The war was over! It was a time of elation for all coloreds. Young people attended integrated schools and watched as, for the first time, men who weren’t all white got elected to state government. Even interracial marriage was legal. It was America at its best.
But following the disputed presidential election of 1876 everything changed, enlightenment was quashed, as all Union troops stationed across the south were withdrawn. Each state would now control its own future.
Homer was now Mr. Plessy, a tall, handsome, successful cobbler. He became an activist, working to protect the equality promised by Abe Lincoln. But Louisiana was joining other southern states in passing laws to return their white citizens to what “God-intended” …a racially superior status.
The Eastern Louisiana Railroad in Louisiana enacted a ‘Separate Cars’ rule requiring separate rail cars for all people of color. Homer joined a Citizen’s Committee of eighteen local Creole men to fight the rule. In June 1892, Homer and the Committee decided to test it. Homer purchased a white-only First-Class train ticket and boarded in New Orleans. As the train was leaving the station, Homer stood and announced he wasn’t white. The train was stopped, and Homer was ejected.

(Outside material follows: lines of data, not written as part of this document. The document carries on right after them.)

glutathione gamma-glutamate hydrolase
Rhea reaction RHEA:28807

Enzyme classification: EC 3.4.19.13, glutathione gamma-glutamate hydrolase
Equation: glutathione + H2O = L-cysteinylglycine + L-glutamate
Left side:
- glutathione [glutathionate(1−)]: CHEBI:57925; formula C10H16N3O6S, charge -1; SMILES [NH3+][C@@H](CCC(=O)N[C@@H](CS)C(=O)NCC(=O)[O-])C(=O)[O-]
- H2O [water]: CHEBI:15377; formula H2O, charge 0; SMILES O
Right side:
- L-cysteinylglycine [L-cysteinylglycine zwitterion]: CHEBI:61694; formula C5H10N2O3S, charge 0; SMILES [NH3+][C@@H](CS)C(=O)NCC(=O)[O-]
- L-glutamate [L-glutamate(1−)]: CHEBI:29985; formula C5H8NO4, charge -1; SMILES [NH3+][C@@H](CCC(=O)[O-])C(=O)[O-]
Reaction SMILES (left to right): [NH3+][C@@H](CCC(=O)N[C@@H](CS)C(=O)NCC(=O)[O-])C(=O)[O-].[H]O[H]>>[NH3+][C@@H](CS)C(=O)NCC(=O)[O-].[NH3+][C@@H](CCC(=O)[O-])C(=O)[O-]
Status: approved, chemically balanced.
Gene Ontology function: GO:0036374 glutathione gamma-glutamate hydrolase
Cross-references: Reactome R-HSA-8943279.3; KEGG R00494; MetaCyc RXN-12618

Enzymes curated in Swiss-Prot (34 proteins, 19 organisms):
- Homo sapiens (Human): GGT3P, Putative glutathione hydrolase 3 proenzyme (A6NGU5; by similarity); GGT1, Glutathione hydrolase 1 proenzyme (P19440; physiological direction left-to-right; experimental; PMID:17924658, PMID:21447318); GGT5, Glutathione hydrolase 5 proenzyme (P36269; physiological direction left-to-right; experimental; PMID:1676842, PMID:21447318); GGT6, Glutathione hydrolase 6 (Q6P531; physiological direction left-to-right; by similarity); GGT7, Glutathione hydrolase 7 (Q9UJ14; physiological direction left-to-right; by similarity)
- Pseudomonas sp. (strain A14): ggt, Glutathione hydrolase proenzyme (P36267; experimental; PMID:7765305)
- Rattus norvegicus (Rat): Ggt1, Glutathione hydrolase 1 proenzyme (P07314; physiological direction left-to-right; experimental; PMID:6122208); Ggt6, Glutathione hydrolase 6 (Q6IE08; physiological direction left-to-right; by similarity); Ggt7, Glutathione hydrolase 7 (Q99MZ4; physiological direction left-to-right; by similarity); Ggt5, Glutathione hydrolase 5 proenzyme (Q9QWE9; physiological direction left-to-right; by similarity)
- Saccharomyces cerevisiae (strain ATCC 204508 / S288c) (Baker's yeast): ECM38, Glutathione hydrolase proenzyme (Q05902; experimental; PMID:6102906, PMID:6143552)
- Arabidopsis thaliana (Mouse-ear cress): GGT2, Glutathione hydrolase 2 (Q680I5); GGT1, Glutathione hydrolase 1 (Q8VYW6); GGT3, Glutathione hydrolase 3 (Q9M0G0)
- Aspergillus flavus (strain ATCC 200026 / FGSC A1120 / IAM 13836 / NRRL 3357 / JCM 12722 / SRRC 167): ustH, Glutathione hydrolase (B8NM71; by similarity)
- Bacillus subtilis (strain 168): ywrD, Glutathione hydrolase-like YwrD proenzyme (O05218); ggt, Glutathione hydrolase proenzyme (P54422)
- Bacillus subtilis subsp. natto: ggt, Glutathione hydrolase proenzyme (P63186)
- Bos taurus (Bovine): GGT6, Glutathione hydrolase 6 (A7YWM1; physiological direction left-to-right; by similarity); GGT7, Glutathione hydrolase 7 (Q0V8L2; physiological direction left-to-right; by similarity)
- Escherichia coli (strain K12): ggt, Glutathione hydrolase proenzyme (P18956; curator inference; PMID:2877974)
- Mus musculus (Mouse): Ggt1, Glutathione hydrolase 1 proenzyme (Q60928; physiological direction left-to-right; by similarity); Ggt6, Glutathione hydrolase 6 (Q6PDE7; physiological direction left-to-right; by similarity); Ggt7, Glutathione hydrolase 7 (Q99JP7; physiological direction left-to-right; by similarity); Ggt5, Glutathione hydrolase 5 proenzyme (Q9Z2A9; physiological direction left-to-right; by similarity)
- Penicillium shearii (Eupenicillium shearii): kpbP, Glutathione hydrolase proenzyme kpbP (P9WEC7; by similarity)
- Pseudomonas aeruginosa (strain ATCC 15692 / DSM 22644 / CIP 104116 / JCM 14847 / LMG 12228 / 1C / PRS 101 / PAO1): ggt, Glutathione hydrolase proenzyme (Q9I406)
- Pseudomonas sp. (strain SE83): acyI, Acylase ACY 1 proenzyme (P15557)
- Pseudomonas sp. (strain V22): acyI, Acylase ACY 1 proenzyme (Q05053)
- Schizosaccharomyces pombe (strain 972 / ATCC 24843) (Fission yeast): ggt2, Glutathione hydrolase proenzyme 2 (O14194); ggt1, Glutathione hydrolase proenzyme 1 (Q9US04)
- Sus scrofa (Pig): GGT1, Glutathione hydrolase 1 proenzyme (P20735; physiological direction left-to-right; by similarity)
- Synechocystis sp. (strain ATCC 27184 / PCC 6803 / Kazusa): ggt, Glutathione hydrolase proenzyme (P74181)
- Trichophyton mentagrophytes (strain ATCC MYA-4681 / CBS 112371) (Arthroderma benhamiae): ARB_02921, Glutathione hydrolase proenzyme (D4B387; by similarity)

Literature: PMID:8099811, PMID:17135273, PMID:17561001, PMID:16618936, PMID:8104180, PMID:12207027, PMID:21447318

He filed a lawsuit against the owner of the railroad, Mr. Ferguson. Homer lost in the lower courts. The court said this was a Louisiana issue and Federal law didn’t apply. In 1896 Plessy vs. Ferguson reached the Supreme Court.
The Court decided by a 7-1 vote that the 13th and 14th Amendments did not apply to matters wholly within a state. Integration wasn’t necessary. “Separate but Equal” was all that was required.
Following that onerous decision, the South returned to its policies of racial subjugation…everything was separate, rarely equal. Homer paid a $25 fine for breaking the law and with his wife, retired to a quiet life.
It would be the 1950s, before an ‘activist’ Supreme Court, led by former California Governor, Earl Warren, would decide in Brown vs. The Topeka, Kansas Board of Education that state laws relating to racial separation were illegal.
This landmark decision launched a plethora of actions to achieve racial equality in our country. It is tragic that it remains a goal we have not yet achieved.